** Opening Input material block **

1228. photosystem II (PSII_h_EXP_752), EC 1.10.3.9
   2 H2O, water [chloroplast] + 4 H+, proton [chloroplast] + 4 Photon [chloroplast] + 2 Plastoquinone-9 [chloroplast] + 0.00585607 prot_G00178 [chloroplast] + 0.00847227 prot_G00239 [chloroplast] + 0.0043989 prot_G00309 [chloroplast] + 0.00851752 prot_G00338 [chloroplast] + 0.00354605 prot_G00453 [chloroplast] + 0.00411388 prot_G00557 [chloroplast] + 0.0105954 prot_G00719 [chloroplast] + 0.00334461 prot_G00950 [chloroplast] + 0.00747528 prot_G00967 [chloroplast] + 0.0230915 prot_G01582 [chloroplast] + 0.0118793 prot_G01598 [chloroplast] + 0.0170967 prot_G01663 [chloroplast] + 0.0033811 prot_G01668 [chloroplast] + 0.0144323 prot_P56761 [chloroplast] + 0.00342562 prot_P56779 [chloroplast] + 0.00150243 prot_P56781 [chloroplast] + 0.0025454 prot_P56782 [chloroplast] + 0.00239724 prot_P56790 [chloroplast] + 0.00163125 prot_P60129 [chloroplast] + 0.00139477 prot_P61839 [chloroplast] + 0.00161446 prot_P62095 [chloroplast] + 0.00152104 prot_P62100 [chloroplast] + 0.00138054 prot_P62109 [chloroplast] + 0.00172321 prot_P62113 [chloroplast] -> O2, oxygen [chloroplast] + 4 H+, proton [thylakoidLumen] + 2 Plastoquinol-9 [chloroplast]
   Genes: ATZin9_CG10140 and ATZin9_CG10330 and ATZin9_CG10440 and ATZin9_CG10860 and AtCg00070 and AtCg00080 and AtCg00220 and AtCg00270 and AtCg00300 and AtCg00550 and AtCg00560 and AtCg00570 and AtCg00580 and AtCg00690 and AtCg00700 and ATZin9_1G15510 and ATZin9_1G42340 and ATZin9_1G59980 and ATZin9_1G70640 and ATZin9_2G15290 and ATZin9_2G30920 and ATZin9_3G30300 and ATZin9_3G46220 and ATZin9_4G14790
   KEGG R09503; MetaNetX MNXR112923

1229. photosystem II (PSII_h_EXP_753), EC 1.10.3.9
   2 H2O, water [chloroplast] + 4 H+, proton [chloroplast] + 4 Photon [chloroplast] + 2 Plastoquinone-9 [chloroplast] + 0.00585607 prot_G00178 [chloroplast] + 0.00847227 prot_G00239 [chloroplast] + 0.0043989 prot_G00309 [chloroplast] + 0.00851752 prot_G00338 [chloroplast] + 0.00354605 prot_G00453 [chloroplast] + 0.00411388 prot_G00557 [chloroplast] + 0.0105954 prot_G00719 [chloroplast] + 0.00334461 prot_G00950 [chloroplast] + 0.00747528 prot_G00967 [chloroplast] + 0.0230915 prot_G01582 [chloroplast] + 0.0118793 prot_G01598 [chloroplast] + 0.0033811 prot_G01628 [chloroplast] + 0.0170967 prot_G01689 [chloroplast] + 0.0144323 prot_P56761 [chloroplast] + 0.00342562 prot_P56779 [chloroplast] + 0.00150243 prot_P56781 [chloroplast] + 0.0025454 prot_P56782 [chloroplast] + 0.00239724 prot_P56790 [chloroplast] + 0.00163125 prot_P60129 [chloroplast] + 0.00139477 prot_P61839 [chloroplast] + 0.00161446 prot_P62095 [chloroplast] + 0.00152104 prot_P62100 [chloroplast] + 0.00138054 prot_P62109 [chloroplast] + 0.00172321 prot_P62113 [chloroplast] -> O2, oxygen [chloroplast] + 4 H+, proton [thylakoidLumen] + 2 Plastoquinol-9 [chloroplast]
   Genes: ATZin9_CG10140 and ATZin9_CG10320 and ATZin9_CG10440 and ATZin9_CG10870 and AtCg00070 and AtCg00080 and AtCg00220 and AtCg00270 and AtCg00300 and AtCg00550 and AtCg00560 and AtCg00570 and AtCg00580 and AtCg00690 and AtCg00700 and ATZin9_1G15510 and ATZin9_1G42340 and ATZin9_1G59980 and ATZin9_1G70640 and ATZin9_2G15290 and ATZin9_2G30920 and ATZin9_3G30300 and ATZin9_3G46220 and ATZin9_4G14790
   KEGG R09503; MetaNetX MNXR112923

1230. photosystem II (PSII_h_EXP_754), EC 1.10.3.9
   2 H2O, water [chloroplast] + 4 H+, proton [chloroplast] + 4 Photon [chloroplast] + 2 Plastoquinone-9 [chloroplast] + 0.00585607 prot_G00178 [chloroplast] + 0.00847227 prot_G00239 [chloroplast] + 0.0043989 prot_G00309 [chloroplast] + 0.00851752 prot_G00338 [chloroplast] + 0.00354605 prot_G00453 [chloroplast] + 0.00411388 prot_G00557 [chloroplast] + 0.0105954 prot_G00719 [chloroplast] + 0.00334461 prot_G00950 [chloroplast] + 0.00747528 prot_G00967 [chloroplast] + 0.0118793 prot_G01598 [chloroplast] + 0.0170967 prot_G01663 [chloroplast] + 0.0033811 prot_G01680 [chloroplast] + 0.0254697 prot_G01688 [chloroplast] + 0.0144323 prot_P56761 [chloroplast] + 0.00342562 prot_P56779 [chloroplast] + 0.00150243 prot_P56781 [chloroplast] + 0.0025454 prot_P56782 [chloroplast] + 0.00239724 prot_P56790 [chloroplast] + 0.00163125 prot_P60129 [chloroplast] + 0.00139477 prot_P61839 [chloroplast] + 0.00161446 prot_P62095 [chloroplast] + 0.00152104 prot_P62100 [chloroplast] + 0.00138054 prot_P62109 [chloroplast] + 0.00172321 prot_P62113 [chloroplast] -> O2, oxygen [chloroplast] + 4 H+, proton [thylakoidLumen] + 2 Plastoquinol-9 [chloroplast]
   Genes: ATZin9_CG10140 and ATZin9_CG10200 and ATZin9_CG10550 and ATZin9_CG10860 and AtCg00070 and AtCg00080 and AtCg00220 and AtCg00270 and AtCg00300 and AtCg00550 and AtCg00560 and AtCg00570 and AtCg00580 and AtCg00690 and AtCg00700 and ATZin9_1G15510 and ATZin9_1G42340 and ATZin9_1G59980 and ATZin9_1G70640 and ATZin9_2G15290 and ATZin9_2G30920 and ATZin9_3G30300 and ATZin9_3G46220 and ATZin9_4G14790
   KEGG R09503; MetaNetX MNXR112923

** Closing Input material block **

◆ Problem to solve ◆
Which of the lines in the material above contain "photosystem"? Copy each one out.

◆ Output of the exercise ◆
1228. photosystem II (PSII_h_EXP_752), EC 1.10.3.9
1229. photosystem II (PSII_h_EXP_753), EC 1.10.3.9
1230. photosystem II (PSII_h_EXP_754), EC 1.10.3.9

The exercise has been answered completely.